Dengan Perancis memenangkan Piala Dunia, Griezmann, Kylian Mbappe dan bahkan rekan setim Modric di Madrid, Raphael Varane, berada di antara favorit bersama duo Evergreen Ronaldo dan Messi.

Namun, eksploitasi Kroasia sepanjang tahun – yang termasuk dianugerahi Golden Ball di Piala Dunia – tampaknya dia muncul menjelang sisa paket dan menjadi yang pertama dari negaranya untuk mengangkat penghargaan.

Memang, Modric telah menjadi pemain pertama yang memecahkan duopoli Messi dan Ronaldo dari penghargaan tersebut sejak 2007, dengan ikon Brasil Kaka menjadi yang terakhir untuk mengangkat trofi sebelum bintang-bintang Argentina dan Portugal mengumpulkan lima di setiap tahun berikutnya.

“Ini perasaan yang unik, saya senang, bangga dan itu suatu kehormatan,” katanya saat menerima penghargaan itu. “[Ada] emosi luar biasa saat ini.
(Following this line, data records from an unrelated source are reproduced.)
Pathway figure: Merkel cell carcinoma
Paper: Merkel cell carcinoma. Jürgen C. Becker, et al. Nat Rev Dis Primers. 2017 Oct 26;3:17077-17077. PMC6054450, Figure 3
Automatic matches of the figure's words to Homo sapiens gene names (unchecked): RB1, TP53, NOTCH1, NOTCH2, KMT2A, KMT2C, KMT2D, ASXL1, ARID1A, SMARCA4, ARID1B, ATM, MSH2, BRCA2, BCOR, BRCA1, MTOR, MCC

Caption: Merkel cell carcinoma (MCC) develops from substantial changes in the genome that originate from ultraviolet light damage (including point mutations, amplifications, deletions and translocations) or integration of the Merkel cell polyomavirus (MCPyV) genome and expression of large T antigen (LT) and small T antigen (ST) that lead to perturbations in a variety of signalling pathways. The retinoblastoma-associated protein (RB1) pathway, which normally has tumour-suppressive roles, is altered by mutations in RB1 in MCPyV− MCC and by LT in MCPyV+ MCC, which perturbs the ability of RB1 to inhibit transcription factors of the E2F family. Cellular tumour antigen p53 (encoded by TP53) contributes to regulating the cell cycle by activating genes that negatively regulate cell division; NOTCH1 and NOTCH2 encode receptors involved in cell differentiation and proliferation. SNPs, single-nucleotide polymorphisms. *Mutation observed in most cases; ‡mutation observed frequently.
poln (ZFIN:ZDB-GENE-100917-1)
GO-CAM causal activity model. Organism: Danio rerio.

Annotated activities:
- poln has DNA polymerase activity [direct assay: PMID 26269593]
- poln acts causally upstream of or within translesion synthesis [direct assay: PMID 26269593]
- poln acts causally upstream of or within DNA strand elongation [direct assay: PMID 26269593]
- poln acts causally upstream of or within error-free translesion synthesis [direct assay: PMID 26269593]
- poln has not exonuclease activity [direct assay: PMID 26269593]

“Saya hanya ingin berterima kasih kepada semua orang yang membantu saya untuk berada di sini malam ini, saya berterima kasih kepada rekan satu tim saya, pelatih saya, staf dan Real Madrid, semua orang yang bekerja di sana, para pelatih dan rekan satu tim di tim nasional, orang yang memilih saya dan keluarga saya, yang memungkinkan saya untuk berkembang sebagai seseorang.
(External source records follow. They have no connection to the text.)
Leadbeater, C.; McIver, L.; Campopiano, D.; Webster, S.; Baxter, R.; Kelly, S.; Price, N.; Lysek, D.; Noble, M.; Chapman, S.; Munro, A. Probing the NADPH-binding site of Escherichia coli flavodoxin oxidoreductase (2000), Biochem. J., 352, 257-266.
Organisms: Escherichia coli, Escherichia coli HMS174
Substrates and products: oxidized cytochrome c + NADH + H+ <=> reduced cytochrome c + NAD+ [Escherichia coli, Escherichia coli HMS174]; oxidized cytochrome c + NADPH + H+ <=> reduced cytochrome c + NADP+ [Escherichia coli, Escherichia coli HMS174]
Variants: R144A mutation in the proposed NADPH-binding site, mutant exhibits decreased NADPH-dependent cytochrome c reductase activity and increased Km for NADPH [Escherichia coli]; R174A mutation in the proposed NADPH-binding site, mutant exhibits decreased NADPH-dependent cytochrome c reductase activity and increased Km for NADPH [Escherichia coli]; R184A mutation in the proposed NADPH-binding site, mutant exhibits decreased NADPH-dependent cytochrome c reductase activity and increased Km for NADPH [Escherichia coli]
Crystal structure: molecular modelling indicates that movement of the C-terminal tryptophan (W248) is necessary to permit close approach of the nicotinamide ring of NADPH to the flavin. Residues R174 and R184 are located close to the adenosine ribose 2'-phosphate group, and R144 is likely to interact with the nicotinamide ribose 5'-phosphate group [Escherichia coli]
KM (mM): 0.0017 NADH mutant R184A, pH 7.5, 30°C [Escherichia coli]; 0.002 NADH wild-type, pH 7.5, 30°C [Escherichia coli]; 0.0039 NADPH wild-type, pH 7.5, 30°C [Escherichia coli]; 0.0051 NADH mutant R144A, pH 7.5, 30°C [Escherichia coli]; 0.0053 NADPH mutant R144A, pH 7.5, 30°C [Escherichia coli]; 0.0099 NADH mutant R174A, pH 7.5, 30°C [Escherichia coli]; 0.0202 NADPH mutant R174A, pH 7.5, 30°C [Escherichia coli]; 0.0544 NADPH mutant R184A, pH 7.5, 30°C [Escherichia coli]
kcat (1/s): 0.23 NADH mutant R144A, pH 7.5, 30°C [Escherichia coli]; 0.55 NADH wild-type, pH 7.5, 30°C [Escherichia coli]; 0.71 NADH mutant R174A, pH 7.5, 30°C [Escherichia coli]; 0.84 NADH mutant R184A, pH 7.5, 30°C [Escherichia coli]; 2.2 NADPH mutant R174A, pH 7.5, 30°C [Escherichia coli]; 4.03 NADPH mutant R144A, pH 7.5, 30°C [Escherichia coli]; 5.1 NADPH mutant R184A, pH 7.5, 30°C [Escherichia coli]; 5.65 NADPH wild-type, pH 7.5, 30°C [Escherichia coli]
kcat/KM (1/mM/s): 93 NADPH mutant R184A, pH 7.5, 30°C [Escherichia coli]; 108 NADPH mutant R174A, pH 7.5, 30°C [Escherichia coli]; 270 NADH wild-type, pH 7.5, 30°C [Escherichia coli]; 445 NADH mutant R144A, pH 7.5, 30°C [Escherichia coli]; 506 NADH mutant R184A, pH 7.5, 30°C [Escherichia coli]; 715 NADH mutant R174A, pH 7.5, 30°C [Escherichia coli]; 762 NADPH mutant R144A, pH 7.5, 30°C [Escherichia coli]; 1448 NADPH wild-type, pH 7.5, 30°C [Escherichia coli]

Bortolotti, A.; Perez-Dorado, I.; Goni, G.; Medina, M.; Hermoso, J.A.; Carrillo, N.; Cortez, N. Coenzyme binding and hydride transfer in Rhodobacter capsulatus ferredoxin/flavodoxin NADP(H) oxidoreductase (2009), Biochim. Biophys. Acta, 1794, 199-210.
Organisms: Rhodobacter capsulatus
Protein: fpr (Q9L6V3) (enzyme catalyzes reactions of both EC 1.18.1.2 and EC 1.19.1.1)
Cofactors: NADP+ Kd value 0.222 mM, coenzyme docking occurrs through the 2'-P-AMP moiety
Crystal structure: in complex with 2'-phospho-AMP and NADP+. In the complexes obtained, the nucleotides bind exclusively through the adenosine moiety. The adenosine moiety binds into a cavity formed by residues of conserved segments, i.e residues 128 to 130, residues 158 to 163, residues 193 to 205, and residues 233 to 240. The adenosine binding site is essentially formed by residues R158, R195 and R203, which stabilise the nucleotide
Cloning: expression in Escherichia coli

Bortolotti, A.; Sanchez-Azqueta, A.; Maya, C.M.; Velazquez-Campoy, A.; Hermoso, J.A.; Medina, M.; Cortez, N. The C-terminal extension of bacterial flavodoxin-reductases: involvement in the hydride transfer mechanism from the coenzyme (2014), Biochim. Biophys. Acta, 1837, 33-43.
Organisms: Rhodobacter capsulatus
Protein: fpr (Q9L6V3) (enzyme catalyzes reactions of both EC 1.18.1.2 and EC 1.19.1.1)
Substrates and products: 2 ferricyanide + NADPH -> 2 ferrocyanide + NADP+ + H+; 2,6-dichlorophenolindophenol + NADPH -> reduced 2,6-dichlorophenolindophenol + NADP+
KM: 0.009 mM for NADPH (mutant Del267-272, substrate 2,6-dichlorophenolindophenol, pH 7.2, 25°C); 0.02 mM for NADPH (mutant Del267-272, substrate ferricyanide, pH 7.2, 25°C); 0.032 mM for NADPH (mutant A266Y, substrate ferricyanide, pH 7.2, 25°C); 0.039 mM for NADPH (mutant A266Y/Del267-272, substrate 2,6-dichlorophenolindophenol, pH 7.2, 25°C); 0.043 mM for NADPH (mutant A266Y, substrate 2,6-dichlorophenolindophenol, pH 7.2, 25°C); 0.043 mM for NADPH (mutant A266Y/Del267-272, substrate ferricyanide, pH 7.2, 25°C); 0.085 mM for NADPH (wild-type, substrate 2,6-dichlorophenolindophenol, pH 7.2, 25°C); 0.093 mM for NADPH (wild-type, substrate ferricyanide, pH 7.2, 25°C)
kcat: 1 s-1 for NADPH (mutant Del267-272, substrate 2,6-dichlorophenolindophenol, pH 7.2, 25°C); 7 s-1 for NADPH (mutant A266Y, substrate 2,6-dichlorophenolindophenol, pH 7.2, 25°C); 8 s-1 for NADPH (mutant Del267-272, substrate ferricyanide, pH 7.2, 25°C); 12 s-1 for NADPH (mutant A266Y/Del267-272, substrate ferricyanide, pH 7.2, 25°C); 20 s-1 for NADPH (wild-type, substrate 2,6-dichlorophenolindophenol, pH 7.2, 25°C); 68 s-1 for NADPH (mutant A266Y, substrate ferricyanide, pH 7.2, 25°C); 222 s-1 for NADPH (wild-type, substrate ferricyanide, pH 7.2, 25°C)
Variants: A266Y (mutant does not allow formation of active charge-transfer complexes, probably due to restraints of C-terminus pliability. Mutant displays higher affinity for NADP+ than wild-type); A266y/Del267-272 (deletion/mutation emulates the structure present in plastidic versions of the protein. It does not modify the general geometry of FAD itself, but increases exposure of the flavin to the solvent, prevents a productive geometry of FAD:NADP(H) complex and decreases the protein thermal stability. Mutant displays higher affinity for NADP+ than wild-type); Del267-272 (deletion emulates the structure present in plastidic versions of the protein, mutant displays higher affinity for NADP+ than wild-type)

Saen-Oon, S.; Cabeza De Vaca, I.; Masone, D.; Medina, M.; Guallar, V. A theoretical multiscale treatment of protein-protein electron transfer: The ferredoxin/ferredoxin-NADP+ reductase and flavodoxin/ferredoxin-NADP+ reductase systems (2015), Biochim. Biophys. Acta, 1847, 1530-1538.
Organisms: Nostoc sp., Nostoc sp. ATCC 29151
Protein: petH (P21890) (enzyme catalyzes reactions of both EC 1.18.1.2 and EC 1.19.1.1) [Nostoc sp., Nostoc sp. ATCC 29151]
Crystal structure: a multiscale modelling approach for analysis of the electron transfer process in complexes of the enzyme with both ferredoxin and flavodoxin, reactions of EC 1.19.1.1 and EC1.18.1.2, respectively. The electron transfer in FNR/ferredoxin proceedes through a bridge-mediated mechanism in a dominant protein-protein complex, where transfer of the electron is facilitated by ferredoxin loop-residues 40-49. In FNR/flavodoxin, a direct transfer between redox cofactors is observed and less complex specificity than in ferredoxin [Nostoc sp.]

Bonants, P.J.; Mller, F.; Vervoort, J.; Edmondson, D.E. A 31Pnuclear-magneticresonance study of NADPH-cytochrome-P-450 reductase and of the Azotobacter flavodoxin/ferredoxin-NADP+ reductase complex (1990), Eur. J. Biochem., 190, 531-537.
Organisms: Spinacia oleracea
Protein: PETH (P00455) (enzyme catalyzes reactions of both EC 1.18.1.2 and EC 1.19.1.1)
Crystal structure: no perturbation of the 31P-NMR resonances assigned to the FAD moiety of FNR or the FMN and phosphodiester moieties of Azotobacter flavodoxin are observed on complexation of Azotobacter flavodoxin and Spinacia oleracea FNR. Reduction of FMN to its semiquinone form results in extensive line-broadening of the FMN resonance. The FAD resonances of the FNR-flavodoxin complex are unaffected by FMN semiquinone formation. The distance from the FMN phosphate to the flavin ring is altered on binding the flavodoxin to FNR
Names used: FNR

“Selalu punya mimpi, saya ingin bermain di klub besar, memenangkan gelar, Ballon d’Or adalah semua yang dapat saya impikan [tentang] sebagai seorang anak, itu adalah kehormatan untuk memenangkannya malam ini.
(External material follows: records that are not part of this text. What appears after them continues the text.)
AHR signaling pathway
Signaling network map of the aryl hydrocarbon receptor. Soujanya D. Yelamanchi, et al. J Cell Commun Signal. 2016 Dec;10(4):341-346. PMC5143322, F1

A schematic representation of AHR signaling pathway. The pathway map represents reactions of AHR signaling pathway that are documented in NetPath. Different types of reactions and molecules are distinguished with different colors and arrows as provided in the legend

Candidate Homo sapiens genes, from OCR of the figure and alias matching: PRKCA, PTEN, ALCAM, JUN, RELA, E11S, AHR, AR, TRA
# protein phosphatase 1 regulatory subunit 12A
KEGG ortholog K06270
Symbol: PPP1R12A, MYPT1

Pathways:
  cGMP-PKG signaling pathway (map04022)
  cAMP signaling pathway (map04024)
  Vascular smooth muscle contraction (map04270)
  Focal adhesion (map04510)
  Platelet activation (map04611)
  Regulation of actin cytoskeleton (map04810)
  Oxytocin signaling pathway (map04921)
  Proteoglycans in cancer (map05205)

Diseases:
  Genitourinary and/or brain malformation syndrome (H02523)

Functional classification:
  KEGG Orthology (KO) > Brite Hierarchies > Protein families: metabolism > Protein phosphatases and associated proteins
  Protein phosphatases and associated proteins > Protein serine/threonine phosphatases > Phosphoprotein phosphatases (PPPs) > Protein phosphatase-1 > PP1-interacting proteins (PIPs)

Genes in model organisms:
  Homo sapiens (human): PPP1R12A
  Mus musculus (house mouse): Ppp1r12a
  Caenorhabditis elegans (nematode): mel-11
  Rattus norvegicus (rat): Ppp1r12a
  Danio rerio (zebrafish): ppp1r12a, zmp:0000001167

References:
  Shimizu H et al. Characterization of the myosin-binding subunit of smooth muscle myosin phosphatase. J Biol Chem 269:30407-11 (1994) PMID:7982954
  Grassie ME et al. The myosin phosphatase targeting protein (MYPT) family: a regulated mechanism for achieving substrate specificity of the catalytic subunit of protein phosphatase type 1delta. Arch Biochem Biophys 510:147-59 (2011) doi:10.1016/j.abb.2011.01.018
References for The Channel-forming Transmembrane Multi-block Amphiphile (CTMA) Family (TC 1.D.90)

Muraoka, T., K. Umetsu, K.V. Tabata, T. Hamada, H. Noji, T. Yamashita, and K. Kinbara. (2017). Mechano-Sensitive Synthetic Ion Channels. J. Am. Chem. Soc. [Epub: Ahead of Print]
Reaction: L-homoserine (MNXM353) = D-homoserine (MNXM48532)
Mass and charge balanced.
Compounds:
- L-homoserine (MNXM353; chebi:57476), C4H9NO3, charge 0, SMILES [NH3+][C@@H](CCO)C(=O)[O-]
- D-homoserine (MNXM48532; chebi:143081), C4H9NO3, charge 0, SMILES [NH3+][C@H](CCO)C(=O)[O-]

The same reaction in each source database:
- MetaCyc: L-homoserine <=> D-homoserine
- Rhea: L-homoserine = D-homoserine
- ModelSEED: L-Homoserine = D-homoserine

Names: homoserine racemase
EC numbers: 5.1.1; 5.1.1.-
Source identifiers: MetaCyc RXN0-7285, Rhea 59404, ModelSEED rxn41923
MetaNetX MNXR171309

“Senang sekali berada di sini di sekitar pemain-pemain ini. Saya terus berpikir, saya mencoba membiasakan diri menjadi bagian dari kelompok pemain luar biasa yang telah memenangkan Ballon d’Or dalam sejarah. Sangat senang bisa menjadi bagian dari grup ini.

“Sepanjang karir saya, saya memahami bahwa pekerjaan, ketekunan, percaya pada diri sendiri, adalah dasar untuk mengekspresikan bakat Anda. Saya suka pepatah – yang terbaik tidak pernah mudah. ??Bagi saya, itu tidak mudah. ??Itu perlu untuk merebut peluang.”

Sang gelandang percaya mengubah perannya di lini tengah telah menjadi titik balik dalam karirnya, mengatakan itu semua datang bersama saat ia berada di Tottenham.

“Mengubah posisi memungkinkan saya untuk mengembangkan permainan saya, sebelum saya lebih sebagai pemain ofensif. Ketika saya mundur, saya memiliki visi yang lebih baik dari permainan, saya bisa lebih baik mengekspresikan kreativitas saya, permainan saya. Di tahun kedua saya di Tottenham, saya bermain gelandang dan saya merasa lebih baik di tengah. Dan itu adalah keputusan yang mengubah diri saya.”

Modric, yang juga memenangkan penghargaan Pemain Terbaik Pria FIFA tahun ini, selesai di depan mantan rekan setimnya di Madrid, Ronaldo, dalam pemungutan suara, membuat ikon Portugis menetap untuk tempat kedua untuk pertama kalinya dalam tiga tahun.

Bintang Prancis, Griezmann, menempati tempat ketiga dalam polling, dengan sesama pemenang Piala Dunia Mbappe berada di belakang. Messi, sementara itu, turun di luar dua teratas untuk pertama kalinya dalam 11 tahun dan masuk kelima kali ini.